Hyderabad, July 7 (Inditop.com) The Andhra Pradesh government Tuesday scrapped the Rs.12,230-crore Hyderabad Metro Rail contract awarded to a consortium led by Maytas Infra, the firm owned by the family of disgraced Satyam founder and former chairman B. Ramalinga Raju.
Minister of Municipal Administration and Urban Development Anam Rama Narayana Reddy told reporters that the deal was scrapped after the consortium failed to achieve the financial closure even after the government extended the March 17 deadline to July 6.
The deal was scrapped a day after Chief Minister Y.S. Rajasekhara Reddy said the government planned to access funds from Indian Infrastructure Financial Co for executing the project and development of the state’s ports.
Maytas chairman K. Ramalingam met the chief minister last week but could not guarantee financial closure or performance.
Interestingly, the consortium had earlier declined to take any grant from the central government though it had been sanctioned 20 percent of the project cost under the Viability Gap Funding Scheme.
“The Maytas-led consortium is not in a position to take up the project.
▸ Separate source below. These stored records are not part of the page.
## Interactions and regulation (reference wiring, genes placed by orthology)
- Key: -> activation, -| inhibition, => induced expression, =| repressed expression, --- binding, -+- dissociation, ..> indirect effect, -/- lost interaction, ... state change.
- TNF -> TNFRSF1A
- TNFRSF1A -> TRADD
- TNFRSF1A -+- BAG4
- TRAF2/TRAF5 -> MAP3K7; MAP3K14; BIRC2/BIRC3
- BIRC2/BIRC3 ubiquitinates RIPK1
- RIPK1 -> IKBKG
- MAP3K7 phosphorylates MAP2K4/MAP2K7, MAP2K3/MAP2K6 and IKBKB
- MAP2K3/MAP2K6 phosphorylates MAPK11 group (MAPK11, MAPK12, MAPK14, MAPK13)
- MAPK11 group -> CEBPB
- MAPK11 group ..> RPS6KA5/RPS6KA4
- RPS6KA5/RPS6KA4 -> CREB1 group (CREB1, CREB3L4, CREB3L2, CREB3L3, CREB3, CREB3L1, ATF2, ATF4, CREB5, ATF6B, 128071103 [CREB1], 128048350 [ATF4])
- MAP2K4/MAP2K7 phosphorylates MAPK8/MAPK10/MAPK9
- MAPK8/MAPK10/MAPK9 ..> JUN/FOS
- MAPK8/MAPK10/MAPK9 -> ITCH (phosphorylation)
- ITCH -| CFLAR
- CFLAR -| CASP8/CASP10
- CASP8/CASP10 -> CASP7; CASP3
- IKBKB phosphorylates NFKBIA
- NFKBIA -+- RELA/NFKB1
- RELA/NFKB1 => CFLAR
- MAP3K14 phosphorylates CHUK
- MAP3K5 -> MAP2K4/MAP2K7
- MAP3K8 -> MAP2K4/MAP2K7
- MAP3K8 phosphorylates MAP2K1
- MAP2K1 phosphorylates MAPK3/MAPK1
- MAPK3/MAPK1 ..> RPS6KA5/RPS6KA4
- ADAM17 --- RHBDF2/RHBDF1
- RHBDF2/RHBDF1 --- FRMD8
- RIPK1 --- RIPK3
- RIPK3 phosphorylates MLKL
- MLKL -> PGAM5
- RIPK1 -> FADD (phosphorylation)
- FADD -> CASP8/CASP10
- PGAM5 -> DNM1L (dephosphorylation)
- TNF/LTA -> TNFRSF1B
- TNFRSF1B -> TRAF2; DAB2IP
- TNFRSF1B -> IRF1 (indirect effect)
- TRAF2 -> PIK3CB group (PIK3CB, PIK3CD, PIK3CA, PIK3R3, PIK3R2, PIK3R1); MAP3K14; BIRC2/BIRC3
- MAP3K14 phosphorylates IKBKG/IKBKB/CHUK
- IKBKG/IKBKB/CHUK phosphorylates NFKBIA
- PIK3CB group ..> AKT3/AKT2/AKT1 (phosphorylation)
- BIRC2/BIRC3 -> RIPK1
- RIPK1 -> MAP2K3
- MAP2K3 phosphorylates MAPK11 group
- DAB2IP ..> MAPK8/MAPK10/MAPK9
- MAPK8/MAPK10/MAPK9 phosphorylates JUN
- IRF1 => 128052625 [IFNB] group (128052625 [IFNB], 128052626 [IFNB], 128052627 [IFNB], 128052628 [IFNB], 128052635 [IFNB], 128052636 [IFNB], 128052637 [IFNB], 128052638 [IFNB], 128052639 [IFNB], 128052640 [IFNB], 128052652 [IFNB])
Sulfur relay system - Rhodophyticola porphyridii
KEGG pathway rpoh04122
Organism: Rhodophyticola porphyridii (Prokaryotes > Bacteria > Alphaproteobacteria > Rhodophyticola)
Only part of this genome's gene assignments is listed here.
Class: Genetic Information Processing > Folding, sorting and degradation

Ubiquitin and ubiquitin-like proteins (Ubls) are signalling messengers that control many cellular functions, such as cell proliferation, apoptosis, and DNA repair. It is suggested that Ub-protein modification evolved from prokaryotic sulfurtransfer systems. Molybdenum cofactor (Moco) and thiamin are sulfur-containing cofactors whose biosynthesis includes a key sulfur transfer step that uses unique sulfur carrier proteins, MoaD and ThiS. Ubiquitin, MoaD, and ThiS are all structurally related proteins whose C-termini are activated through adenylation by homologous E1-like enzymes. s2T biosynthesis may share similar chemistry with Moco and thiamin synthesis. In Saccharomyces cerevisiae, Urm1 and Uba4 function as part of a ubl protein conjugation system, though they have sequence homology to bacterial sulfur-transfer enzymes and the ability to function in sulfur transfer.

Genes:
* mnmA (ABWH90_05640): tRNA-uridine 2-sulfurtransferase [K00566; EC 2.8.1.13]
* sseA (ABWH90_18385): thiosulfate/3-mercaptopyruvate sulfurtransferase [K01011; EC 2.8.1.1, 2.8.1.2]
* moaD (ABWH90_00015): sulfur-carrier protein [K03636]
* moaC (ABWH90_09135): cyclic pyranopterin monophosphate synthase [K03637; EC 4.6.1.17]
* moaB (ABWH90_00105): molybdopterin adenylyltransferase [K03638; EC 2.7.7.75]
* moaA (ABWH90_11145): GTP 3',8-cyclase [K03639; EC 4.1.99.22]
Organism: Rattus norvegicus (translated from human by orthology)

Regulation collected from pathway and interaction resources:
- Binding partners, no direction known: Mcm2 [DIP, HINT, Lit-BM-17; PMID 19805216, 33961781, 26186194]; Vac14 [HINT, HuRI, IntAct; PMID 26871637, 32296183]

Target: A6JY01
Identifier: A6JY01
Amino acid metabolism > degradation > branched-chain amino acid > acyl-CoA dehydrogenase oxidation > ETF electron transfer flavoprotein heterodimer
Oryza alta, MapMan bin assignment (PLAZA 5.0)

Identifier: 4.2.7.8.1
Parent terms: is a Amino acid metabolism > degradation > branched-chain amino acid > acyl-CoA dehydrogenase oxidation
Child terms with annotated genes: Amino acid metabolism > degradation > branched-chain amino acid > acyl-CoA dehydrogenase oxidation > ETF electron transfer flavoprotein heterodimer > subunit alpha (2); Amino acid metabolism > degradation > branched-chain amino acid > acyl-CoA dehydrogenase oxidation > ETF electron transfer flavoprotein heterodimer > subunit beta (2)

Amino acid metabolism > degradation > branched-chain amino acid > acyl-CoA dehydrogenase oxidation > ETF electron transfer flavoprotein heterodimer > subunit alpha (2):
GWHGAZTO027485 GWHGAZTO077363

Amino acid metabolism > degradation > branched-chain amino acid > acyl-CoA dehydrogenase oxidation > ETF electron transfer flavoprotein heterodimer > subunit beta (2):
- GWHGAZTO028112
- GWHGAZTO077951
One subsystem of Gut microbiome atlas model msp_0480, a genome-scale metabolic model of unclassified Lachnospiraceae (metagenomic species pangenome msp_0480): 9 reactions.
The model file names no subsystems; reactions are grouped by the subsystem or pathway that their identifiers have in BiGG, VMH, KEGG or MetaCyc.

1. Butanoyl-CoA:oxygen 2-oxidoreductase, EC 1.3.3.6, 1.3.99.2, 1.3.99.3, 1.3.99.-
   Crotonyl-CoA + FADH2 => FAD + Butyryl-CoA  (cytosol)

2. Palmitoyl-CoA:oxygen 2-oxidoreductase, EC 1.3.3.6, 1.3.99.3, 1.3.99.13, 1.3.99.-
   FADH2 + (2E)-Hexadecenoyl-CoA => FAD + Palmitoyl-CoA  (cytosol)

3. Octanoyl-CoA:oxygen 2-oxidoreductase, EC 1.3.3.6, 1.3.99.3, 1.3.99.13, 1.3.99.-
   FADH2 + (2E)-Octenoyl-CoA => FAD + Octanoyl-CoA  (cytosol)

4. Lauroyl-CoA:(acceptor) 2,3-oxidoreductase, EC 1.3.3.6, 1.3.99.3, 1.3.99.13, 1.3.99.-
   FADH2 + (2E)-Dodecenoyl-CoA => FAD + Lauroyl-CoA  (cytosol)

5. Tetradecanoyl-CoA:(acceptor) 2,3-oxidoreductase, EC 1.3.3.6, 1.3.99.3, 1.3.99.13, 1.3.99.-
   FADH2 + (2E)-Tetradecenoyl-CoA => FAD + Myristoyl-CoA  (cytosol)

6. Hexanoyl-CoA:(acceptor) 2,3-oxidoreductase, EC 1.3.3.6, 1.3.99.2, 1.3.99.3, 1.3.99.13, 1.3.99.-
   FADH2 + (2E)-Hexenoyl-CoA => FAD + Hexanoyl-CoA  (cytosol)

7. Decanoyl-CoA:(acceptor) 2,3-oxidoreductase, EC 1.3.3.6, 1.3.99.3, 1.3.99.13, 1.3.99.-
   FADH2 + (2E)-Decenoyl-CoA => FAD + Decanoyl-CoA  (cytosol)

8. primary_alcohol:NAD+ oxidoreductase, EC 1.1.1.1, 1.1.1.71
   NADH + H+ + RCHO => NAD + 1-Alcohol  (cytosol)

9. Rubredoxin:NAD+ oxidoreductase, EC 1.18.1.1, 1.18.1.4
   NAD + Reduced rubredoxin <=> NADH + H+ + Oxidized rubredoxin  (cytosol)

Subsystem: Fatty Acid Degradation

Hence, all agreements between the consortium and the government now stand cancelled,” the urban development minister said.
The Rs.71 crore that Maytas had paid the government would not be returned, he added.
Maytas and its partners Navbharat Ventures, Ital Thai and IL&FS bagged the prestigious project in a global bid last year after offering to give over Rs.30,000 crore to the government over a 35-year concession period.
The chief minister has now called a high-level meeting July 13 to decide whether to go for global re-tendering or seek central assistance to execute the project.
However, it is unlikely to call fresh tenders as the companies that had unsuccessfully bid for the project are now believed to be no longer interested on account of the slowdown.
The fate of the ambitious 71-km project with 66 stations became uncertain ever since the Rs.7800-crore accounting fraud at Satyam became public in January.
The Maytas-led consortium held 52 percent and the state government 16 percent equity in the Metro project. Within the consortium, Maytas held 26 percent.
The project was was scheduled to have begun in March and completed in four years.
The Metro rail system is expected to carry about 1.7 million passengers a day by 2012 and 2.8 million passengers by 2021.